Abstract

In deep and ultra-deep well drilling, ultra-high temperatures and high salt lead to poor drilling fluid performance. In this study, N, N-dimethylacrylamide (DMAA), dimethyldiallylammonium chloride (DMDAAC), 2-acrylamido-2-methyl-1-propanesulfonic acid (AMPS), 4-acryloylmorpholine (ACMO) and modified laponite (m-LAP) were polymerized into polymer nanocomposites PDADA-LAP by free radical polymerization in aqueous solution. The structure of PDADA-LAP was characterized by FT-IR, 1H NMR and XPS. The microstructure of PDADA-LAP was characterized by TEM, SEM and EDS. The results showed that LAP improved the network structure of the polymer by hydrogen bonding and covalent bonding. The effect of temperature on the degradation of the polymer solution was investigated. The experiment showed that the degradation temperatures of the polymer was 220 °C. PDADA-LAP was used as a filtrate reducer in drilling fluids.
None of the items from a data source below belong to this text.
D-galactose degradation I (Leloir pathway) in Phytophthora infestans
Subsystem of 16bestgem Phytophthora infestans, a genome-scale metabolic model of Phytophthora infestans. It holds 4 reactions and 13 genes.

- β-D-galactopyranose ⇌ α-D-galactopyranose in the cytosol. D-galactose 1-epimerase, encoded by (PITG_16865T0) or (PITG_18980T0).
- α-D-galactopyranose + ATP ⇌ H+ + α-D-galactose 1-phosphate + ADP in the cytosol. ATP:D-galactose 1-phosphotransferase, encoded by (PITG_21132T0 and PITG_14170T0) or (PITG_10010T0) or (PITG_06905T0) or (PITG_11028T0).
- α-D-glucopyranose 1-phosphate ⇌ D-glucopyranose 6-phosphate in the cytosol. alpha-D-Glucose 1-phosphate 1,6-phosphomutase, encoded by (PITG_19174T0) or (PITG_18414T0) or (PITG_11767T0) or (PITG_10254T0) or (PITG_10245T0 and PITG_10249T0) or (PITG_10245T0 and PITG_10249T0 and PITG_10254T0).
- UDP-α-D-glucose ⇌ UDP-α-D-galactose in the cytosol. UDPglucose 4-epimerase, encoded by PITG_16865T0.

Genes: PITG_16865T0, PITG_18980T0, PITG_21132T0, PITG_14170T0, PITG_10010T0, PITG_06905T0, PITG_11028T0, PITG_19174T0, PITG_18414T0, PITG_11767T0, PITG_10254T0, PITG_10245T0, PITG_10249T0
Histidine biosynthesis, PRPP => histidine (module M00026, complete in this genome):
Step 1: 5-Phospho-alpha-D-ribose 1-diphosphate <=> 1-(5-Phospho-D-ribosyl)-ATP. 1-(5-Phospho-D-ribosyl)-ATP + Diphosphate <=> ATP + 5-Phospho-alpha-D-ribose 1-diphosphate (R01071, EC 2.4.2.17). Catalysed by ATP phosphoribosyltransferase: A176_002670.
Step 2: 1-(5-Phospho-D-ribosyl)-ATP <=> Phosphoribosyl-AMP. 1-(5-Phospho-D-ribosyl)-ATP + H2O <=> Phosphoribosyl-AMP + Diphosphate (R04035, EC 3.6.1.31). Catalysed by phosphoribosyl-AMP cyclohydrolase / phosphoribosyl-ATP pyrophosphohydrolase: A176_002678.
Step 3: Phosphoribosyl-AMP <=> 5-(5-Phospho-D-ribosylaminoformimino)-1-(5-phosphoribosyl)-imidazole-4-carboxamide. Phosphoribosyl-AMP + H2O <=> 5-(5-Phospho-D-ribosylaminoformimino)-1-(5-phosphoribosyl)-imidazole-4-carboxamide (R04037, EC 3.5.4.19). Catalysed by phosphoribosyl-AMP cyclohydrolase / phosphoribosyl-ATP pyrophosphohydrolase: A176_002678.
Step 4: 5-(5-Phospho-D-ribosylaminoformimino)-1-(5-phosphoribosyl)-imidazole-4-carboxamide <=> N-(5'-Phospho-D-1'-ribulosylformimino)-5-amino-1-(5''-phospho-D-ribosyl)-4-imidazolecarboxamide (R04640, EC 5.3.1.16). Catalysed by phosphoribosyl isomerase A: A176_002674.
Step 5: N-(5'-Phospho-D-1'-ribulosylformimino)-5-amino-1-(5''-phospho-D-ribosyl)-4-imidazolecarboxamide <=> D-erythro-1-(Imidazol-4-yl)glycerol 3-phosphate. N-(5'-Phospho-D-1'-ribulosylformimino)-5-amino-1-(5''-phospho-D-ribosyl)-4-imidazolecarboxamide + L-Glutamine <=> D-erythro-1-(Imidazol-4-yl)glycerol 3-phosphate + 1-(5'-Phosphoribosyl)-5-amino-4-imidazolecarboxamide + L-Glutamate (R04558, EC 4.3.2.10). Catalysed by imidazole glycerol-phosphate synthase subunit HisF: A176_002676; imidazole glycerol-phosphate synthase subunit HisH: A176_002673.
Step 6: D-erythro-1-(Imidazol-4-yl)glycerol 3-phosphate <=> 3-(Imidazol-4-yl)-2-oxopropyl phosphate. D-erythro-1-(Imidazol-4-yl)glycerol 3-phosphate <=> 3-(Imidazol-4-yl)-2-oxopropyl phosphate + H2O (R03457, EC 4.2.1.19). Catalysed by imidazoleglycerol-phosphate dehydratase: A176_002675.
Step 7: 3-(Imidazol-4-yl)-2-oxopropyl phosphate <=> L-Histidinol phosphate. L-Histidinol phosphate + 2-Oxoglutarate <=> 3-(Imidazol-4-yl)-2-oxopropyl phosphate + L-Glutamate (R03243, EC 2.6.1.9). Catalysed by histidinol-phosphate aminotransferase: A176_002672, A176_002870.
Step 8: L-Histidinol phosphate <=> L-Histidinol. L-Histidinol phosphate + H2O <=> L-Histidinol + Orthophosphate (R03013, EC 3.1.3.15). Catalysed by histidinol-phosphatase: A176_002677.
Step 9: L-Histidinol <=> L-Histidinal. L-Histidinol + NAD+ <=> L-Histidinal + NADH + H+ (R03012, EC 1.1.1.23). Catalysed by histidinol dehydrogenase: A176_002671.
Step 10: L-Histidinal <=> L-Histidine. L-Histidinal + H2O + NAD+ <=> L-Histidine + NADH + H+ (R01163, EC 1.1.1.23). Catalysed by histidinol dehydrogenase: A176_002671.

Tryptophan biosynthesis, chorismate => tryptophan (module M00023, complete in this genome):
Step 1: Chorismate <=> Anthranilate. Chorismate + Ammonia <=> Anthranilate + Pyruvate + H2O (R00985, EC 4.1.3.27). Catalysed by anthranilate synthase component I: A176_000818; anthranilate synthase component II: A176_000819. Alternatively: Chorismate + L-Glutamine <=> Anthranilate + Pyruvate + L-Glutamate (R00986, EC 4.1.3.27). Catalysed by anthranilate synthase component I: A176_000818; anthranilate synthase component II: A176_000819.
Step 2: Anthranilate <=> N-(5-Phospho-D-ribosyl)anthranilate. N-(5-Phospho-D-ribosyl)anthranilate + Diphosphate <=> Anthranilate + 5-Phospho-alpha-D-ribose 1-diphosphate (R01073, EC 2.4.2.18). Catalysed by anthranilate phosphoribosyltransferase: A176_000828.
Step 3: N-(5-Phospho-D-ribosyl)anthranilate <=> 1-(2-Carboxyphenylamino)-1-deoxy-D-ribulose 5-phosphate (R03509, EC 5.3.1.24). Catalysed by phosphoribosylanthranilate isomerase: A176_000826; phosphoribosyl isomerase A: A176_002674.
Step 4: 1-(2-Carboxyphenylamino)-1-deoxy-D-ribulose 5-phosphate <=> Indoleglycerol phosphate. 1-(2-Carboxyphenylamino)-1-deoxy-D-ribulose 5-phosphate <=> Indoleglycerol phosphate + CO2 + H2O (R03508, EC 4.1.1.48). Catalysed by indole-3-glycerol phosphate synthase: A176_000827.
Step 5: Indoleglycerol phosphate <=> L-Tryptophan. L-Serine + Indoleglycerol phosphate <=> L-Tryptophan + D-Glyceraldehyde 3-phosphate + H2O (R02722, EC 4.2.1.20). Catalysed by tryptophan synthase alpha chain: A176_000824; tryptophan synthase beta chain: A176_000825.
A KEGG organism pathway
Organism: Klebsiella pneumoniae subsp. pneumoniae KPNIH32 (Prokaryotes > Bacteria > Enterobacteria > Klebsiella)

## Genes
secY (KPNIH32_25320): preprotein translocase subunit SecY [K03076]
secE (KPNIH32_01105): preprotein translocase subunit SecE [K03073]
secG (KPNIH32_24675): preprotein translocase subunit SecG [K03075]
secD (KPNIH32_05780): preprotein translocase subunit SecD [K03072]
KPNIH32_05785: preprotein translocase subunit SecF [K03074]
yajC (KPNIH32_05775): preprotein translocase subunit YajC [K03210]
KPNIH32_27475: membrane protein insertase [K03217]
secA (KPNIH32_04360): preprotein translocase subunit SecA [K03070; EC 7.4.2.8]
KPNIH32_26655: preprotein translocase subunit SecB [K03071]
KPNIH32_04355: SecA regulator SecM [K13301]
KPNIH32_20850: signal recognition particle [K03106; EC 3.6.5.4]
KPNIH32_26005: cell division protein FtsY [K03110]
KPNIH32_28605: arsenic ABC transporter ATPase [K01551; EC 7.3.2.7, 7.3.-.-]
KPNIH32_00970: preprotein translocase subunit TatA [K03116]
KPNIH32_00975: preprotein translocase [K03117]
KPNIH32_00980: twin-arginine protein translocation system subunit TatC [K03118]
tatE (KPNIH32_07785): preprotein translocase subunit SecE [K03425]
KPNIH32_20640: signal peptidase I [K03100; EC 3.4.21.89]
lspA (KPNIH32_03925): lipoprotein signal peptidase [K03101; EC 3.4.23.36]

Name of this pathway: Protein export - Klebsiella pneumoniae subsp. pneumoniae KPNIH32
KEGG pathway kpg03060
Class: Genetic Information Processing > Folding, sorting and degradation

The protein export is the active transport of proteins from the cytoplasm to the exterior of the cell, or to the periplasmic compartment in Gram-negative bacteria. The sec dependent pathway is the general protein export system that transports newly synthesized proteins into or across the cell membrane. The translocation channel is formed from a conserved trimeric membrane protein complex, called the Sec61/SecY complex. The twin-arginine translocation (Tat) pathway is another protein transport system that transports folded proteins in bacteria, archaea, and chloroplasts. Many Tat systems comprise three functionally different membrane proteins, TatA, TatB, and TatC, but TatA and TatE seem to have overlapping functions, with TatA having by far the more important role.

The results showed that 3.0 wt% PDADA-LAP could improve the filtration performance of drilling fluids at high temperature of 220 °C and resist contamination with 20 wt% NaCl. The FLAPI and FLHTHP were 7.0 mL and 28.6 mL, respectively. PDADA-LAP is adsorbed on bentonite particles through hydrogen bonding and electrostatic interaction, which slows down the contamination of bentonite particles by NaCl and gives the drilling fluid a good effect to reduce fluid loss at high temperature and high salt.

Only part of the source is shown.